Stored data

::::::

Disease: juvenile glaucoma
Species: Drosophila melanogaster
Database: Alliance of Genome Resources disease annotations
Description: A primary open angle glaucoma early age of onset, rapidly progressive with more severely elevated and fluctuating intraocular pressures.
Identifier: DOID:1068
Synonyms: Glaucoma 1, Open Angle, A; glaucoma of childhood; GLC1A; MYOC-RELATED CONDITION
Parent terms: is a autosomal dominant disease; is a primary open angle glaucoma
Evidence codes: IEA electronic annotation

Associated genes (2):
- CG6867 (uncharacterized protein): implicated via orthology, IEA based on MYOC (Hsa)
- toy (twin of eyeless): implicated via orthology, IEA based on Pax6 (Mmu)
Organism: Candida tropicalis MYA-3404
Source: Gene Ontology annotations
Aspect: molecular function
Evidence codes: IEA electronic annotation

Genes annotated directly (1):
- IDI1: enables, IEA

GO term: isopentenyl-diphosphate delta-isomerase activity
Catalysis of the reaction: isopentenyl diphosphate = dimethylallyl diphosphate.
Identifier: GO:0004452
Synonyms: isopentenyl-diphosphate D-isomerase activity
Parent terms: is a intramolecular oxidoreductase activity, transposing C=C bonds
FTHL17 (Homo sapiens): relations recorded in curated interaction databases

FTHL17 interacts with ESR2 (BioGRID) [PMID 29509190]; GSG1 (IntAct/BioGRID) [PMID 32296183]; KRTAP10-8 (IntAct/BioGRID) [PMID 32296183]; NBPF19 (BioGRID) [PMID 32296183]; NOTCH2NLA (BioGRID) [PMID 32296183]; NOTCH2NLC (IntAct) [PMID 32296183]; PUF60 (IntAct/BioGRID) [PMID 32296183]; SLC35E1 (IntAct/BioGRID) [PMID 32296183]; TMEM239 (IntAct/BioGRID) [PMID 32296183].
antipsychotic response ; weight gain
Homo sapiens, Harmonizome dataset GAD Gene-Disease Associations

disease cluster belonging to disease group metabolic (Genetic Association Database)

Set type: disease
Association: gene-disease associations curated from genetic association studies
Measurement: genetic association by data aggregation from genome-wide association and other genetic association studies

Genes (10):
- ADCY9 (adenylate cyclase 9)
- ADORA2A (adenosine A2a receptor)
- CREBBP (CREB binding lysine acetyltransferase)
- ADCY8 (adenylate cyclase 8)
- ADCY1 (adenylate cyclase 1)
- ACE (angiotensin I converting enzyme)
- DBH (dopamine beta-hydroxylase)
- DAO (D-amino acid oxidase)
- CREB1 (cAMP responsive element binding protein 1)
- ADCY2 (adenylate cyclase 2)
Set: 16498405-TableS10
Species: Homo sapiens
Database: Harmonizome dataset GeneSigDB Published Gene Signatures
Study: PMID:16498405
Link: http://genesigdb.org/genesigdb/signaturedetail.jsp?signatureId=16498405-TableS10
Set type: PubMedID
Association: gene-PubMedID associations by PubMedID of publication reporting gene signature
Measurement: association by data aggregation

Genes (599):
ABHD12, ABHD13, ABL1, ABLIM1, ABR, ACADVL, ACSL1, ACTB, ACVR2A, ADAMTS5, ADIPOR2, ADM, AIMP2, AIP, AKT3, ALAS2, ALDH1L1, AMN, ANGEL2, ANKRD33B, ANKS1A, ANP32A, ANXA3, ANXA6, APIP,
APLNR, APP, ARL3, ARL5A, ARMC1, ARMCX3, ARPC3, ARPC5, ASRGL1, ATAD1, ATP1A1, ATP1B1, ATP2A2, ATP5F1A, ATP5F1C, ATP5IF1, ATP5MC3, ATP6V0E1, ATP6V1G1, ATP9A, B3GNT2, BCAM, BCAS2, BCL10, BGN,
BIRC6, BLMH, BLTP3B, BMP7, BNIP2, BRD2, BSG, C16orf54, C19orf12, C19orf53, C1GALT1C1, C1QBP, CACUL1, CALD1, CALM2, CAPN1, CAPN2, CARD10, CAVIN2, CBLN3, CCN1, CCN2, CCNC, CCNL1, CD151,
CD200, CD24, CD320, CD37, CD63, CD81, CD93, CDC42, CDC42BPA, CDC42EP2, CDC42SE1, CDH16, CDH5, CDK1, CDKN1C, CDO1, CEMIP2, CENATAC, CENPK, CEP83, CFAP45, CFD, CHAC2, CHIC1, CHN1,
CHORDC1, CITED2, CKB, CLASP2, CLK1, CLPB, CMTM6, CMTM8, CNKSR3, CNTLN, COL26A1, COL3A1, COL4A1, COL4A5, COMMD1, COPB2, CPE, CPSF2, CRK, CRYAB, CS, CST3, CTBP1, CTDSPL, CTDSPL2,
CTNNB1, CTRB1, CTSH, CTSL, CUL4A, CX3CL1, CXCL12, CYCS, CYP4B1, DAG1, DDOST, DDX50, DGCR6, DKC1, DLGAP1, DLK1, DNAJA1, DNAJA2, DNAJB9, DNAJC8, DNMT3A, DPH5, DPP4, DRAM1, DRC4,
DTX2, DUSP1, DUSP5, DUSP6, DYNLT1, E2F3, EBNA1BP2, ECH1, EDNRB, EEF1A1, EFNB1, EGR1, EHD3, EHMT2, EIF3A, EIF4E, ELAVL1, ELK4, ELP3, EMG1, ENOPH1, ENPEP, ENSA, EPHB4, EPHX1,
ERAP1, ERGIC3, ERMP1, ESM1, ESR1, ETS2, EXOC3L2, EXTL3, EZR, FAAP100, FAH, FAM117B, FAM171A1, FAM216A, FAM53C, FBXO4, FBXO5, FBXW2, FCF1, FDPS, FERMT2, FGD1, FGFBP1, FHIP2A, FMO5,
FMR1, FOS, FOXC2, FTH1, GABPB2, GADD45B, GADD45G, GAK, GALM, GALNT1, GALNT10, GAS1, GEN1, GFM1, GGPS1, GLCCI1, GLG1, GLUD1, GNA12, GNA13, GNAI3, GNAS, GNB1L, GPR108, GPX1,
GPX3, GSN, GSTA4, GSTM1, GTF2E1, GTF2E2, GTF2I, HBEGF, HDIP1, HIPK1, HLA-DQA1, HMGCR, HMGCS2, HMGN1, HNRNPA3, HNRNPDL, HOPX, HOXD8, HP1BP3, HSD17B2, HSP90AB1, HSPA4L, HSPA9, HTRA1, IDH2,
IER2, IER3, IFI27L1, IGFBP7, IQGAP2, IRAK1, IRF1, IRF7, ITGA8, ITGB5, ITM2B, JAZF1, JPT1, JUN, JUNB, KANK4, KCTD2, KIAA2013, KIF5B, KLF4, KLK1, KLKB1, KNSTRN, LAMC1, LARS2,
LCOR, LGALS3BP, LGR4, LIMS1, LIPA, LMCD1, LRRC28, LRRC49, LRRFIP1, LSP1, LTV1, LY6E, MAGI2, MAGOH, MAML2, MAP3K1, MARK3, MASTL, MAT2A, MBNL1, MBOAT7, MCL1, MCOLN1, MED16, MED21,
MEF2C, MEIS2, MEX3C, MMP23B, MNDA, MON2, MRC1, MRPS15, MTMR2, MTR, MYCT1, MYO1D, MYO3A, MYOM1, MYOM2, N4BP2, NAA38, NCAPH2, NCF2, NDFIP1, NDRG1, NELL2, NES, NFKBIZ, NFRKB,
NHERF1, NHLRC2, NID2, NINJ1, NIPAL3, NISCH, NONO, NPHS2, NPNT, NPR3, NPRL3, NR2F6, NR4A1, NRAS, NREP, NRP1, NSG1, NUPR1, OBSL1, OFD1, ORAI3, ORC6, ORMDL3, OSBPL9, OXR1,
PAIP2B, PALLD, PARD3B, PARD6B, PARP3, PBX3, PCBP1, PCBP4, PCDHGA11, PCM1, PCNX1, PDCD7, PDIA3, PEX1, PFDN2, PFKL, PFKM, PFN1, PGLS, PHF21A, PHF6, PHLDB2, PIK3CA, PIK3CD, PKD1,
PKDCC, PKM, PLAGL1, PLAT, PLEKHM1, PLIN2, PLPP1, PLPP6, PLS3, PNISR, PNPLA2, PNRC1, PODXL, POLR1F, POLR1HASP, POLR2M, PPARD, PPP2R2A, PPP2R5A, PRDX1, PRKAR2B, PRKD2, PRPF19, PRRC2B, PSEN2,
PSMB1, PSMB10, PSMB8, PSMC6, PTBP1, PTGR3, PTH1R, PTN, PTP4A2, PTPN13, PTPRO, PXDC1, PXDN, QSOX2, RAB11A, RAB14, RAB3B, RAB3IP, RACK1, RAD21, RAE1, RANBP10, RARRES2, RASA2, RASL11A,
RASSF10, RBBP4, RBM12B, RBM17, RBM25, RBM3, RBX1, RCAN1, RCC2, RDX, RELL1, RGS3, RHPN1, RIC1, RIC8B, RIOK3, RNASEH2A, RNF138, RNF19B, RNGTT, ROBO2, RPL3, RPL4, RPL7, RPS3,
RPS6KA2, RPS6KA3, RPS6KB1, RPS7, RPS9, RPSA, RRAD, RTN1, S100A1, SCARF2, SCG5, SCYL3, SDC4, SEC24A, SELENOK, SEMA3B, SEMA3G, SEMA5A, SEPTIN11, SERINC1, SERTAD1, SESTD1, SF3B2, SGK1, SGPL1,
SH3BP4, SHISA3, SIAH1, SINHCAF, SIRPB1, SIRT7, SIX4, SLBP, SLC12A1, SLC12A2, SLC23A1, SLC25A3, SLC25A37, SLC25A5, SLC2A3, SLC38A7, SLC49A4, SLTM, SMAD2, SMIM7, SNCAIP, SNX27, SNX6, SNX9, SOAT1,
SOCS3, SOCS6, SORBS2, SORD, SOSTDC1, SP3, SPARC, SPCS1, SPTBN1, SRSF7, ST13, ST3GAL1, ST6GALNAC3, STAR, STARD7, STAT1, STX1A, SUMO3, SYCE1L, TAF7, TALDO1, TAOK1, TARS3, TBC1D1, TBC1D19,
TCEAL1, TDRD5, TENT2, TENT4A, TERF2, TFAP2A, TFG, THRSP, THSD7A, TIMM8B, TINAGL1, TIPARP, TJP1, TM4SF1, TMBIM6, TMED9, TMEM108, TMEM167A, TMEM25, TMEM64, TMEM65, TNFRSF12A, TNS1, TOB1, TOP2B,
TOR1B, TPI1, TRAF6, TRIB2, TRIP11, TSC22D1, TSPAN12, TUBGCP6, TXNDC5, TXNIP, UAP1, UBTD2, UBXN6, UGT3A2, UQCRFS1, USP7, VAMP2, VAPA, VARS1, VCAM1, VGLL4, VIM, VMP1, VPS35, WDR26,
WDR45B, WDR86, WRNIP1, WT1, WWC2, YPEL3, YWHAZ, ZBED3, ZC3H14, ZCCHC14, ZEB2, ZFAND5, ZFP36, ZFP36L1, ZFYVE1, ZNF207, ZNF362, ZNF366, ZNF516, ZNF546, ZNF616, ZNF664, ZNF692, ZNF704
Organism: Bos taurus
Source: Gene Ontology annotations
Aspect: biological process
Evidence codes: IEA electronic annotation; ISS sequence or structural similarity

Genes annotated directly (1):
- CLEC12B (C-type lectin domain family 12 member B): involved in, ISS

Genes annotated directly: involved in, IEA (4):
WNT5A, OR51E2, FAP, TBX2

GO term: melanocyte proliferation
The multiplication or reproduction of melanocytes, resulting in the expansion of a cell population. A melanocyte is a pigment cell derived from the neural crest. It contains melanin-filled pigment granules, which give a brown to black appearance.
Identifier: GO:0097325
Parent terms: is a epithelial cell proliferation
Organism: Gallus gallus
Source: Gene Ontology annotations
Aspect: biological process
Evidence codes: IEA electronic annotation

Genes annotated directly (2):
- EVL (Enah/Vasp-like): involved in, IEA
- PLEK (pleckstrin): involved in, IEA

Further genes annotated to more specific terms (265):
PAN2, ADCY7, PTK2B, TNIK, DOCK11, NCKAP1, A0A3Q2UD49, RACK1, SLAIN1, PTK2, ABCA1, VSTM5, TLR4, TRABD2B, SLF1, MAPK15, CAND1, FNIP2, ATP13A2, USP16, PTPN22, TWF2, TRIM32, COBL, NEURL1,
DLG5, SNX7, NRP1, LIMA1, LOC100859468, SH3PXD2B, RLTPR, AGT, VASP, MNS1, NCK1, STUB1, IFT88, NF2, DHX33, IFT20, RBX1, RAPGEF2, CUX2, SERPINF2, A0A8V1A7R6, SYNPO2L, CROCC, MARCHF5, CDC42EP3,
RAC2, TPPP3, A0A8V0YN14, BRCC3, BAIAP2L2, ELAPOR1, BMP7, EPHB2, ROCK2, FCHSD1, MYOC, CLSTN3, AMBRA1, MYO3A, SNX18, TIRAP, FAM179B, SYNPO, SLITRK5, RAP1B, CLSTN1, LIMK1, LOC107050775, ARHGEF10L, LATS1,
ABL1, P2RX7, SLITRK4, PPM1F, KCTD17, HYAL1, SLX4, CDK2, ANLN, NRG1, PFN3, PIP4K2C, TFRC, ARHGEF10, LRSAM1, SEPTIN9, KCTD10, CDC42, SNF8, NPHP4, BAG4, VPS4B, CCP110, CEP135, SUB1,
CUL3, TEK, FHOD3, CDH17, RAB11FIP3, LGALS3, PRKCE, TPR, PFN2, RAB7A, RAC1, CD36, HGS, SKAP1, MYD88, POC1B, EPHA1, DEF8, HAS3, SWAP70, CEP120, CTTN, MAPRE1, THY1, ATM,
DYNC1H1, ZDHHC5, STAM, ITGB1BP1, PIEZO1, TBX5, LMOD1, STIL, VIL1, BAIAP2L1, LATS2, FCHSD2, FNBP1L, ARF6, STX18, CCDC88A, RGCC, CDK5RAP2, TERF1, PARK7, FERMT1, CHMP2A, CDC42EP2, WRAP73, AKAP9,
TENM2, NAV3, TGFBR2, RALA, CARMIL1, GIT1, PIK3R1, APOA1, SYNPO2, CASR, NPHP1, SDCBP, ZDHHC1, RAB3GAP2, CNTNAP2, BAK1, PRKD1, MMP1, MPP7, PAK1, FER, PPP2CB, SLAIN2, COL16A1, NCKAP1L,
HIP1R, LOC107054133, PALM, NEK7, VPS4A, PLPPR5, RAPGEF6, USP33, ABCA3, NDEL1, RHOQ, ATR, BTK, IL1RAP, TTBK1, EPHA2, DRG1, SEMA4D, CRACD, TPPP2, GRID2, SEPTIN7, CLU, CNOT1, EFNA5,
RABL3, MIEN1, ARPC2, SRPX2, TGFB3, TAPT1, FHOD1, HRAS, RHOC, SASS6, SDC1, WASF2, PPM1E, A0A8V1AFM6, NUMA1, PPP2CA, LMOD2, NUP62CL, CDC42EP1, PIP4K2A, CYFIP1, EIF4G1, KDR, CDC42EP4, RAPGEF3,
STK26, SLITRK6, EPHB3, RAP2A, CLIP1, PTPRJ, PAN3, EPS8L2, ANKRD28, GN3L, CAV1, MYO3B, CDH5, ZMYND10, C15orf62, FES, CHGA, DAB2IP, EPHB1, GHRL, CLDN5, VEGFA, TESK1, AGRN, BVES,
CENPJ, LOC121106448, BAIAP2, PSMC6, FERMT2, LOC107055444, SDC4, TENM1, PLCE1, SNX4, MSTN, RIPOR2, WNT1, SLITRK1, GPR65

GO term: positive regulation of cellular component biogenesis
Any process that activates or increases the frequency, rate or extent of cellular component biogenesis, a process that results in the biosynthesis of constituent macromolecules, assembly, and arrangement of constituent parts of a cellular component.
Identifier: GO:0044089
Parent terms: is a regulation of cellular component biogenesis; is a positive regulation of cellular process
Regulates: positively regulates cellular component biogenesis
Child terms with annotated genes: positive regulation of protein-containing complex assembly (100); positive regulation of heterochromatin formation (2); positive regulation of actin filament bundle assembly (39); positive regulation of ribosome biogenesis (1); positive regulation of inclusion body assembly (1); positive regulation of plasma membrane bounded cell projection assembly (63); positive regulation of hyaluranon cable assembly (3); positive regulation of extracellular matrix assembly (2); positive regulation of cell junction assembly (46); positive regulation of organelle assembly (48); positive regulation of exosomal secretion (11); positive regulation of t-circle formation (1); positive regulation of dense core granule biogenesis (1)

::::::

Give back, word for word, only the lines above from the line holding "Organism: Bos taurus" to the line holding "GO term: melanocyte proliferation", both included.

Organism: Bos taurus
Source: Gene Ontology annotations
Aspect: biological process
Evidence codes: IEA electronic annotation; ISS sequence or structural similarity

Genes annotated directly (1):
- CLEC12B (C-type lectin domain family 12 member B): involved in, ISS

Genes annotated directly: involved in, IEA (4):
WNT5A, OR51E2, FAP, TBX2

GO term: melanocyte proliferation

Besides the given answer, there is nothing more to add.